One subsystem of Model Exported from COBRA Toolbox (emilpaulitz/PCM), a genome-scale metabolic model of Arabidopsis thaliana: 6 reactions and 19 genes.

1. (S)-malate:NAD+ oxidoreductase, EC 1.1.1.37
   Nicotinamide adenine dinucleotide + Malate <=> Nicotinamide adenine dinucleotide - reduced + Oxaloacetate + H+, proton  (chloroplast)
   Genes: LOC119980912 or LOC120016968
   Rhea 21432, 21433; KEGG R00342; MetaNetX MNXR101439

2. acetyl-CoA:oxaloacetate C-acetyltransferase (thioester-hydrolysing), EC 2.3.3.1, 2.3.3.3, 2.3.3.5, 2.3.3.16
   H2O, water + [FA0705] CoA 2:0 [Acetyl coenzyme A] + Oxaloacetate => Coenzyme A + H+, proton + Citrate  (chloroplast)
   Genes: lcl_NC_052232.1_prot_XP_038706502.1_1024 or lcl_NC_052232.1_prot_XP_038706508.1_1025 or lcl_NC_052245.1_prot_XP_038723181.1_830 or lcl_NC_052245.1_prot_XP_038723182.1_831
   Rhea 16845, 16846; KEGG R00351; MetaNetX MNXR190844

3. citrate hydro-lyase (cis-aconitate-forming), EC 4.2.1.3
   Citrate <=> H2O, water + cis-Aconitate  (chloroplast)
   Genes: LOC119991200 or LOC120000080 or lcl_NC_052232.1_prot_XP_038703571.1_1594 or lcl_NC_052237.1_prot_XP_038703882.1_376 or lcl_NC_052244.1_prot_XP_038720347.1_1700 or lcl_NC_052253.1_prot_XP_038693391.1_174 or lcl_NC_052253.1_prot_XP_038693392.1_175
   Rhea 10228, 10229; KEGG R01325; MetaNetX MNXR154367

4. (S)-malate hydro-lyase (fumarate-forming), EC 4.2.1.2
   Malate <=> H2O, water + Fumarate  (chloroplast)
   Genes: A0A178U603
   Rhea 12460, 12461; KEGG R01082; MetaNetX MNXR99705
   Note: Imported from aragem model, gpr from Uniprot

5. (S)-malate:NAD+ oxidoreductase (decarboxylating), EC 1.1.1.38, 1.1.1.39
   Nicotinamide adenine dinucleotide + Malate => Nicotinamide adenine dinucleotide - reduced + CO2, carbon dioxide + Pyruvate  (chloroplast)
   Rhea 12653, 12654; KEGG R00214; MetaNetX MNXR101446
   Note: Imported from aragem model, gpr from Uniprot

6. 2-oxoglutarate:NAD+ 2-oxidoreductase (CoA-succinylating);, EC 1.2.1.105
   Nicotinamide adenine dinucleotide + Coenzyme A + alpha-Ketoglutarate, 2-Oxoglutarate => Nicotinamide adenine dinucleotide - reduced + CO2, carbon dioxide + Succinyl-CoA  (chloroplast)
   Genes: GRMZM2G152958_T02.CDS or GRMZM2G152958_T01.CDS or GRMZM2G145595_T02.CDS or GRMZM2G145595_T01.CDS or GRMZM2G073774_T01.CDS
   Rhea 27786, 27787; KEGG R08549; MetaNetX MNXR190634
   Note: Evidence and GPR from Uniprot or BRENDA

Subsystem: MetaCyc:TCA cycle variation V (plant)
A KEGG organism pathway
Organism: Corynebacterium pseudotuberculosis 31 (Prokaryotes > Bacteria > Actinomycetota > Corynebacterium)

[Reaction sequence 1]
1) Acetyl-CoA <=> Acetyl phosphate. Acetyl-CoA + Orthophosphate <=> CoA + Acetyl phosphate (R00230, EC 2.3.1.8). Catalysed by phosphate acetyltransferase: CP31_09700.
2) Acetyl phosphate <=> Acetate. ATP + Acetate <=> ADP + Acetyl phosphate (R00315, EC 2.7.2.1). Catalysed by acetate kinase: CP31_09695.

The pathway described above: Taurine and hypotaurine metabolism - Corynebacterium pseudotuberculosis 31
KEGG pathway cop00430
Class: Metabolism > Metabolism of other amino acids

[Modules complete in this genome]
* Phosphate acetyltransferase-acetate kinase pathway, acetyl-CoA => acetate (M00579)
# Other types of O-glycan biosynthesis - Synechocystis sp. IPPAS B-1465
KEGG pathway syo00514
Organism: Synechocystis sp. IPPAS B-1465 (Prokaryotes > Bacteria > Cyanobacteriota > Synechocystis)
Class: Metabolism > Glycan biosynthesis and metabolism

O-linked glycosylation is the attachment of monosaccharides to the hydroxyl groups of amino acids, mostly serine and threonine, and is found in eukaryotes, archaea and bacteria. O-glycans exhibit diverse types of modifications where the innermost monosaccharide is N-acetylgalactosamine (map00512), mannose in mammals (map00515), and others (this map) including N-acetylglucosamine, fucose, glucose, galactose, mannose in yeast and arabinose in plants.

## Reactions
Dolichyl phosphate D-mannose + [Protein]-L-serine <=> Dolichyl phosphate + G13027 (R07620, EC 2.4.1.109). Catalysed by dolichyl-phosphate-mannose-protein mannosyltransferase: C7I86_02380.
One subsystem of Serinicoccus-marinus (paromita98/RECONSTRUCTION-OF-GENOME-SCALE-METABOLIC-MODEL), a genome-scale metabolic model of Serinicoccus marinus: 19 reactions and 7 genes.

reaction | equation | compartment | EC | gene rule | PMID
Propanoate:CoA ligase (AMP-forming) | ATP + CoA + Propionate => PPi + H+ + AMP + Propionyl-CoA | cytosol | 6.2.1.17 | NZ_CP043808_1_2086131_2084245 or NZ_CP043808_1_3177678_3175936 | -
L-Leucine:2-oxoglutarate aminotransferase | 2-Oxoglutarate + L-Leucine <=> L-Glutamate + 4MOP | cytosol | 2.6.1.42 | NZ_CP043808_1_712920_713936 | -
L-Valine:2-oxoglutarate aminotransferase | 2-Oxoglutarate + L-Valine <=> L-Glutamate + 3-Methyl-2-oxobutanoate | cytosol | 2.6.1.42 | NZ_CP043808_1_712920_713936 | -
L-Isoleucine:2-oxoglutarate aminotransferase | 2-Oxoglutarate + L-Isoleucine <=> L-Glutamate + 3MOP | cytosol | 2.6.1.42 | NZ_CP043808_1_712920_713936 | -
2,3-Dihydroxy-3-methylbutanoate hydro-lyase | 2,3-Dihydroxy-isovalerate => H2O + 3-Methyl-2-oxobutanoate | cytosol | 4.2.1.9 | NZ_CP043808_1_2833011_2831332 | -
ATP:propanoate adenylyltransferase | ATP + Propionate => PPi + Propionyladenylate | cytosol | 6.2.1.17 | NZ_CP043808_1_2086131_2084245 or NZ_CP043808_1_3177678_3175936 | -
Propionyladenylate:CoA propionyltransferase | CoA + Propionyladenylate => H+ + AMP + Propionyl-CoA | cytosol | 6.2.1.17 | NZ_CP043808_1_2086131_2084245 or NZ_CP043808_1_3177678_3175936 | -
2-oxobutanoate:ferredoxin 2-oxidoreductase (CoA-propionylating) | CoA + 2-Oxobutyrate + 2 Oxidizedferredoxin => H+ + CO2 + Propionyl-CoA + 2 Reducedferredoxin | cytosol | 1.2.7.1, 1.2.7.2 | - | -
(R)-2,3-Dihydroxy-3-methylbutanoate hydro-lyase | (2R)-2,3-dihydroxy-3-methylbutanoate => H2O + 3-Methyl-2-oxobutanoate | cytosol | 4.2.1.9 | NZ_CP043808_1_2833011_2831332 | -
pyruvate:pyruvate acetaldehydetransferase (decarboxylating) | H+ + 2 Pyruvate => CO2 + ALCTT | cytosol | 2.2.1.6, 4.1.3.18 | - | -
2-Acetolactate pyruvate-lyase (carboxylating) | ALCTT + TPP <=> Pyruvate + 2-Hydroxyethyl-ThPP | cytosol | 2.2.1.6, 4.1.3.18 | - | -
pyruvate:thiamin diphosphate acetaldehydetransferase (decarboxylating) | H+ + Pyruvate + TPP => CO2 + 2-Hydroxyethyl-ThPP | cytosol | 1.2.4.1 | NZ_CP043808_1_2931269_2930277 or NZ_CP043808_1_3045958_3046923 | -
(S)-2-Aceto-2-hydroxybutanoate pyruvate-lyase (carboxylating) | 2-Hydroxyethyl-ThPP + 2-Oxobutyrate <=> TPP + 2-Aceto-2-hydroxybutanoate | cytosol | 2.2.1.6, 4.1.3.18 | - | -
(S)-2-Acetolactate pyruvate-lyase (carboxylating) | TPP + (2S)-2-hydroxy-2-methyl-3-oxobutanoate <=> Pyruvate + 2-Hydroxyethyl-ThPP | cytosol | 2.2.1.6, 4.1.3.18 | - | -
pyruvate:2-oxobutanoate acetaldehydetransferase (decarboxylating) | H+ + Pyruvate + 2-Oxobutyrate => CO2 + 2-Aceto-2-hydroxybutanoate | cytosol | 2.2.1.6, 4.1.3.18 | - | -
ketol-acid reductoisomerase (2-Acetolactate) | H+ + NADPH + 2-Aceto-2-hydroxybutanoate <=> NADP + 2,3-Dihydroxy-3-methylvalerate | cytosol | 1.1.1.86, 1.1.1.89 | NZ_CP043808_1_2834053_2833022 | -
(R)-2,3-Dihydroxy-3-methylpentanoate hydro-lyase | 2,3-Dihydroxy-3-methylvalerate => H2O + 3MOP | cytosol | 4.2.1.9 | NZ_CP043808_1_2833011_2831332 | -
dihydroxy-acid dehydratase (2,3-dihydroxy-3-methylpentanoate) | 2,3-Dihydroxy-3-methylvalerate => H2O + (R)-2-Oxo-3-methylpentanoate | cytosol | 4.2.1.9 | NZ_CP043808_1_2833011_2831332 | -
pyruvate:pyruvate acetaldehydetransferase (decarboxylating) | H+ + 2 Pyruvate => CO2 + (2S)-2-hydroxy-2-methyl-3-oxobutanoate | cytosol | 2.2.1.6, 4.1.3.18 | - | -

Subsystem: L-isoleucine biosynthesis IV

***

WORK ITEM ▸ Start at the first line of the material and transcribe each line exactly, stopping once the line containing "H2O, water + [FA0705]" has been written.

WRITTEN RESPONSE ▸
One subsystem of Model Exported from COBRA Toolbox (emilpaulitz/PCM), a genome-scale metabolic model of Arabidopsis thaliana: 6 reactions and 19 genes.

1. (S)-malate:NAD+ oxidoreductase, EC 1.1.1.37
   Nicotinamide adenine dinucleotide + Malate <=> Nicotinamide adenine dinucleotide - reduced + Oxaloacetate + H+, proton  (chloroplast)
   Genes: LOC119980912 or LOC120016968
   Rhea 21432, 21433; KEGG R00342; MetaNetX MNXR101439

2. acetyl-CoA:oxaloacetate C-acetyltransferase (thioester-hydrolysing), EC 2.3.3.1, 2.3.3.3, 2.3.3.5, 2.3.3.16
   H2O, water + [FA0705] CoA 2:0 [Acetyl coenzyme A] + Oxaloacetate => Coenzyme A + H+, proton + Citrate  (chloroplast)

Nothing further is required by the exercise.